## Record extracts

"""

EMBL GEMs Acidaminobacter hydrogenoformans DSM 2784: Membrane Lipid Metabolism
Organism: Acidaminobacter hydrogenoformans DSM 2784
44 reactions and 14 genes.
The model file names no subsystems; reactions are grouped by the subsystem or pathway that their identifiers have in BiGG, VMH, KEGG or MetaCyc.

1. Acyl-CoA dehydrogenase (dodecanoyl-CoA), EC 1.3.99.3
   Dodecanoyl-CoA (n-C12:0CoA) + FAD => Trans-Dodec-2-enoyl-CoA + FADH2  (cytosol)

2. 3-hydroxyacyl-CoA dehydratase (3-hydroxydodecanoyl-CoA), EC 4.2.1.74
   (S)-3-Hydroxydodecanoyl-CoA <=> Trans-Dodec-2-enoyl-CoA + H2O  (cytosol)
   Genes: WP_092588923.1

3. Acyl-CoA dehydrogenase (tetradecanoyl-CoA), EC 1.3.99.3
   FAD + Tetradecanoyl-CoA (n-C14:0CoA) <=> FADH2 + Trans-Tetradec-2-enoyl-CoA  (cytosol)

4. 3-cis-2-trans-enoyl-CoA isomerase, EC 5.3.3.8
   Tetradecenoyl-CoA (n-C14:1CoA) <=> Trans-Tetradec-2-enoyl-CoA  (cytosol)
   Genes: WP_092588923.1 or WP_092589760.1

5. 3-hydroxyacyl-CoA dehydratase (3-hydroxytetradecanoyl-CoA), EC 4.2.1.74
   (S)-3-Hydroxytetradecanoyl-CoA <=> H2O + Trans-Tetradec-2-enoyl-CoA  (cytosol)
   Genes: WP_092588923.1

6. 3-cis-2-trans-enoyl-CoA isomerase, EC 5.3.3.8
   Hexadecenoyl-CoA (n-C16:1CoA) <=> Trans-Hexadec-2-enoyl-CoA  (cytosol)
   Genes: WP_092588923.1 or WP_092589760.1

7. Acyl-CoA dehydrogenase (hexadecanoyl-CoA), EC 1.3.99.3
   FAD + Palmitoyl-CoA (n-C16:0CoA) <=> FADH2 + Trans-Hexadec-2-enoyl-CoA  (cytosol)

8. 3-hydroxyacyl-CoA dehydratase (3-hydroxyhexadecanoyl-CoA), EC 4.2.1.74
   (S)-3-Hydroxyhexadecanoyl-CoA <=> H2O + Trans-Hexadec-2-enoyl-CoA  (cytosol)
   Genes: WP_092588923.1

9. 3-cis-2-trans-enoyl-CoA isomerase, EC 5.3.3.8
   Octadecenoyl-CoA (n-C18:1CoA) <=> Trans-Octadec-2-enoyl-CoA  (cytosol)
   Genes: WP_092588923.1 or WP_092589760.1

10. 3-hydroxyacyl-CoA dehydratase (3-hydroxyoctadecanoyl-CoA), EC 4.2.1.134
   (S)-3-Hydroxyoctadecanoyl-CoA <=> H2O + Trans-Octadec-2-enoyl-CoA  (cytosol)
   Genes: WP_092588923.1

11. Acetyl-CoA C-acetyltransferase, EC 2.3.1.9
   2 Acetyl-CoA <=> Acetoacetyl-CoA + CoA  (cytosol)
   Genes: WP_092590122.1 or WP_092591647.1

12. 3-hydroxyacyl-CoA dehydrogenase (acetoacetyl-CoA), EC 1.1.1.35
   Acetoacetyl-CoA + H+ + NADH <=> (S)-3-Hydroxybutanoyl-CoA + NAD+  (cytosol)
   Genes: WP_092588922.1 or WP_092590119.1

13. 3-hydroxyacyl-CoA dehydratase (3-hydroxybutanoyl-CoA), EC 4.2.1.55
   (S)-3-Hydroxybutanoyl-CoA <=> Crotonoyl-CoA + H2O  (cytosol)
   Genes: WP_092588923.1

14. 3-hydroxyacyl-CoA dehydrogenase (acetoacetyl-CoA), EC 1.1.1.35
   (S)-3-Hydroxybutanoyl-CoA + NAD+ => Acetoacetyl-CoA + H+ + NADH  (cytosol)
   Genes: WP_092589760.1

15. Acetyl-CoA C-acyltransferase (butanoyl-CoA) (r), EC 2.3.1.9
   Acetyl-CoA + Butanoyl-CoA <=> 3-Oxohexanoyl-CoA + CoA  (cytosol)
   Genes: WP_092590122.1 or WP_092591647.1

16. 3-hydroxyacyl-CoA dehydrogenase (3-oxohexanoyl-CoA), EC 1.1.1.35
   3-Oxohexanoyl-CoA + H+ + NADH <=> (S)-3-Hydroxyhexanoyl-CoA + NAD+  (cytosol)
   Genes: WP_092588922.1 or WP_092590119.1

17. 3-hydroxyacyl-CoA dehydratase (3-hydroxyhexanoyl-CoA), EC 4.2.1.74
   (S)-3-Hydroxyhexanoyl-CoA <=> H2O + Trans-Hex-2-enoyl-CoA  (cytosol)
   Genes: WP_092588923.1

18. 3-hydroxyacyl-CoA dehydrogenase (3-oxohexanoyl-CoA), EC 1.1.1.35
   (S)-3-Hydroxyhexanoyl-CoA + NAD+ => 3-Oxohexanoyl-CoA + H+ + NADH  (cytosol)
   Genes: WP_092589760.1

19. Acetyl-CoA C-acyltransferase (hexanoyl-CoA) (r), EC 2.3.1.9
   Acetyl-CoA + Hexanoyl-CoA (n-C6:0CoA) <=> 3-Oxooctanoyl-CoA + CoA  (cytosol)
   Genes: WP_092590122.1

20. 3-hydroxyacyl-CoA dehydrogenase (3-oxooctanoyl-CoA), EC 1.1.1.35
   3-Oxooctanoyl-CoA + H+ + NADH <=> (S)-3-Hydroxyoctanoyl-CoA + NAD+  (cytosol)
   Genes: WP_092588922.1 or WP_092590119.1

21. 3-hydroxyacyl-CoA dehydrogenase (3-oxooctanoyl-CoA), EC 1.1.1.35
   (S)-3-Hydroxyoctanoyl-CoA + NAD+ => 3-Oxooctanoyl-CoA + H+ + NADH  (cytosol)
   Genes: WP_092589760.1

22. Acetyl-CoA C-acyltransferase (octanoyl-CoA) (r), EC 2.3.1.9
   Acetyl-CoA + Octanoyl-CoA (n-C8:0CoA) <=> 3-Oxodecanoyl-CoA + CoA  (cytosol)
   Genes: WP_092590122.1

23. 3-hydroxyacyl-CoA dehydrogenase (3-oxodecanoyl-CoA), EC 1.1.1.35
   3-Oxodecanoyl-CoA + H+ + NADH <=> (S)-3-Hydroxydecanoyl-CoA + NAD+  (cytosol)
   Genes: WP_092588922.1 or WP_092590119.1

24. 3-hydroxyacyl-CoA dehydratase (3-hydroxydecanoyl-CoA), EC 4.2.1.74
   (S)-3-Hydroxydecanoyl-CoA <=> Trans-Dec-2-enoyl-CoA + H2O  (cytosol)
   Genes: WP_092588923.1

25. Acyl-CoA dehydrogenase (decanoyl-CoA), EC 1.3.99.3
   Decanoyl-CoA (n-C10:0CoA) + FAD <=> Trans-Dec-2-enoyl-CoA + FADH2  (cytosol)

26. 3-hydroxyacyl-CoA dehydrogenase (3-oxodecanoyl-CoA), EC 1.1.1.35
   (S)-3-Hydroxydecanoyl-CoA + NAD+ => 3-Oxodecanoyl-CoA + H+ + NADH  (cytosol)
   Genes: WP_092589760.1

27. Acetyl-CoA C-acyltransferase (decanoyl-CoA) (r), EC 2.3.1.9
   3-Oxododecanoyl-CoA + CoA => Acetyl-CoA + Decanoyl-CoA (n-C10:0CoA)  (cytosol)
   Genes: WP_092590122.1

28. Acetyl-CoA C-acyltransferase (dodecanoyl-CoA) (r), EC 2.3.1.9
   Acetyl-CoA + Dodecanoyl-CoA (n-C12:0CoA) <=> 3-Oxotetradecanoyl-CoA + CoA  (cytosol)
   Genes: WP_092590122.1

29. 3-hydroxyacyl-CoA dehydrogenase (3-oxotetradecanoyl-CoA), EC 1.1.1.35
   3-Oxotetradecanoyl-CoA + H+ + NADH <=> (S)-3-Hydroxytetradecanoyl-CoA + NAD+  (cytosol)
   Genes: WP_092588922.1 or WP_092590119.1

30. 3-hydroxyacyl-CoA dehydrogenase (3-oxotetradecanoyl-CoA), EC 1.1.1.35
   (S)-3-Hydroxytetradecanoyl-CoA + NAD+ => 3-Oxotetradecanoyl-CoA + H+ + NADH  (cytosol)
   Genes: WP_092589760.1

31. Acetyl-CoA C-acyltransferase (tetradecanoyl-CoA) (r), EC 2.3.1.9
   Acetyl-CoA + Tetradecanoyl-CoA (n-C14:0CoA) <=> 3-Oxohexadecanoyl-CoA + CoA  (cytosol)
   Genes: WP_092590122.1

32. 3-hydroxyacyl-CoA dehydrogenase (3-oxohexadecanoyl-CoA), EC 1.1.1.35
   3-Oxohexadecanoyl-CoA + H+ + NADH <=> (S)-3-Hydroxyhexadecanoyl-CoA + NAD+  (cytosol)
   Genes: WP_092588922.1 or WP_092590119.1

33. 3-hydroxyacyl-CoA dehydrogenase (3-oxohexadecanoyl-CoA), EC 1.1.1.35
   (S)-3-Hydroxyhexadecanoyl-CoA + NAD+ => 3-Oxohexadecanoyl-CoA + H+ + NADH  (cytosol)
   Genes: WP_092589760.1

34. Acetyl-CoA acyltransferase (hexadecanoyl-CoA), (r)
   3-Oxooctadecanoyl-CoA + CoA <=> Acetyl-CoA + Palmitoyl-CoA (n-C16:0CoA)  (cytosol)
   Genes: WP_092590122.1

35. Acetyl-CoA carboxylase, EC 6.4.1.2
   Acetyl-CoA + ATP + Bicarbonate => ADP + H+ + Malonyl-CoA + Phosphate  (cytosol)
   Genes: WP_092590141.1 and WP_092590142.1 and WP_092590143.1 and WP_092590144.1

36. Malonyl-CoA-ACP transacylase, EC 2.3.1.86
   Acyl carrier protein + Malonyl-CoA <=> CoA + Malonyl-[acyl-carrier protein]  (cytosol)
   Genes: WP_092589284.1 or (WP_092589283.1 and WP_092589284.1)

37. Beta-ketoacyl-ACP synthase, EC 2.3.1.86
   Acetyl-ACP + H+ + Malonyl-[acyl-carrier protein] => Acyl carrier protein + Acetoacetyl-ACP + CO2  (cytosol)
   Genes: WP_092589282.1 or WP_092589547.1

38. Acetyl-CoA ACP transacylase, EC 2.3.1.86
   Acyl carrier protein + Acetyl-CoA <=> Acetyl-ACP + CoA  (cytosol)
   Genes: WP_092589282.1 or WP_092589547.1

39. Beta-ketoacyl-ACP synthase (2), EC 2.3.1.180
   Acetyl-CoA + H+ + Malonyl-[acyl-carrier protein] => Acetoacetyl-ACP + CO2 + CoA  (cytosol)
   Genes: WP_092589282.1 or WP_092589547.1

40. Malonyl-ACP decarboxylase, EC 4.1.1.87
   H+ + Malonyl-[acyl-carrier protein] => Acetyl-ACP + CO2  (cytosol)
   Genes: WP_092589282.1 or WP_092589547.1

41. 3-hydroxyacyl-CoA dehydrogenase (3-oxododecanoyl-CoA), EC 1.1.1.35
   3-Oxododecanoyl-CoA + H+ + NADH <=> (S)-3-Hydroxydodecanoyl-CoA + NAD+  (cytosol)
   Genes: WP_092588922.1 or WP_092590119.1

42. 3-hydroxyacyl-CoA dehydrogenase (3-oxododecanoyl-CoA), EC 1.1.1.35
   (S)-3-Hydroxydodecanoyl-CoA + NAD+ => 3-Oxododecanoyl-CoA + H+ + NADH  (cytosol)
   Genes: WP_092589760.1

43. 3-hydroxyacyl-CoA dehydrogenase (3-oxooctadecanoyl-CoA), peroxisomal, EC 1.1.1.35
   3-Oxooctadecanoyl-CoA + H+ + NADH <=> (S)-3-Hydroxyoctadecanoyl-CoA + NAD+  (cytosol)
   Genes: WP_092588922.1 or WP_092590119.1

44. 3-hydroxyacyl-CoA dehydrogenase (3-oxooctadecanoyl-CoA), EC 1.1.1.35
   (S)-3-Hydroxyoctadecanoyl-CoA + NAD+ => 3-Oxooctadecanoyl-CoA + H+ + NADH  (cytosol)
   Genes: WP_092589760.1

"""

Look above for the line with "(S)-3-Hydroxyoctadecanoyl-CoA <=> H2O"; retype exactly that line, every line after it up to the line with "18. 3-hydroxyacyl-CoA dehydrogenase", and that line too, nothing else.

## Reply to the exercise
   (S)-3-Hydroxyoctadecanoyl-CoA <=> H2O + Trans-Octadec-2-enoyl-CoA  (cytosol)
   Genes: WP_092588923.1

11. Acetyl-CoA C-acetyltransferase, EC 2.3.1.9
   2 Acetyl-CoA <=> Acetoacetyl-CoA + CoA  (cytosol)
   Genes: WP_092590122.1 or WP_092591647.1

12. 3-hydroxyacyl-CoA dehydrogenase (acetoacetyl-CoA), EC 1.1.1.35
   Acetoacetyl-CoA + H+ + NADH <=> (S)-3-Hydroxybutanoyl-CoA + NAD+  (cytosol)
   Genes: WP_092588922.1 or WP_092590119.1

13. 3-hydroxyacyl-CoA dehydratase (3-hydroxybutanoyl-CoA), EC 4.2.1.55
   (S)-3-Hydroxybutanoyl-CoA <=> Crotonoyl-CoA + H2O  (cytosol)
   Genes: WP_092588923.1

14. 3-hydroxyacyl-CoA dehydrogenase (acetoacetyl-CoA), EC 1.1.1.35
   (S)-3-Hydroxybutanoyl-CoA + NAD+ => Acetoacetyl-CoA + H+ + NADH  (cytosol)
   Genes: WP_092589760.1

15. Acetyl-CoA C-acyltransferase (butanoyl-CoA) (r), EC 2.3.1.9
   Acetyl-CoA + Butanoyl-CoA <=> 3-Oxohexanoyl-CoA + CoA  (cytosol)
   Genes: WP_092590122.1 or WP_092591647.1

16. 3-hydroxyacyl-CoA dehydrogenase (3-oxohexanoyl-CoA), EC 1.1.1.35
   3-Oxohexanoyl-CoA + H+ + NADH <=> (S)-3-Hydroxyhexanoyl-CoA + NAD+  (cytosol)
   Genes: WP_092588922.1 or WP_092590119.1

17. 3-hydroxyacyl-CoA dehydratase (3-hydroxyhexanoyl-CoA), EC 4.2.1.74
   (S)-3-Hydroxyhexanoyl-CoA <=> H2O + Trans-Hex-2-enoyl-CoA  (cytosol)
   Genes: WP_092588923.1

18. 3-hydroxyacyl-CoA dehydrogenase (3-oxohexanoyl-CoA), EC 1.1.1.35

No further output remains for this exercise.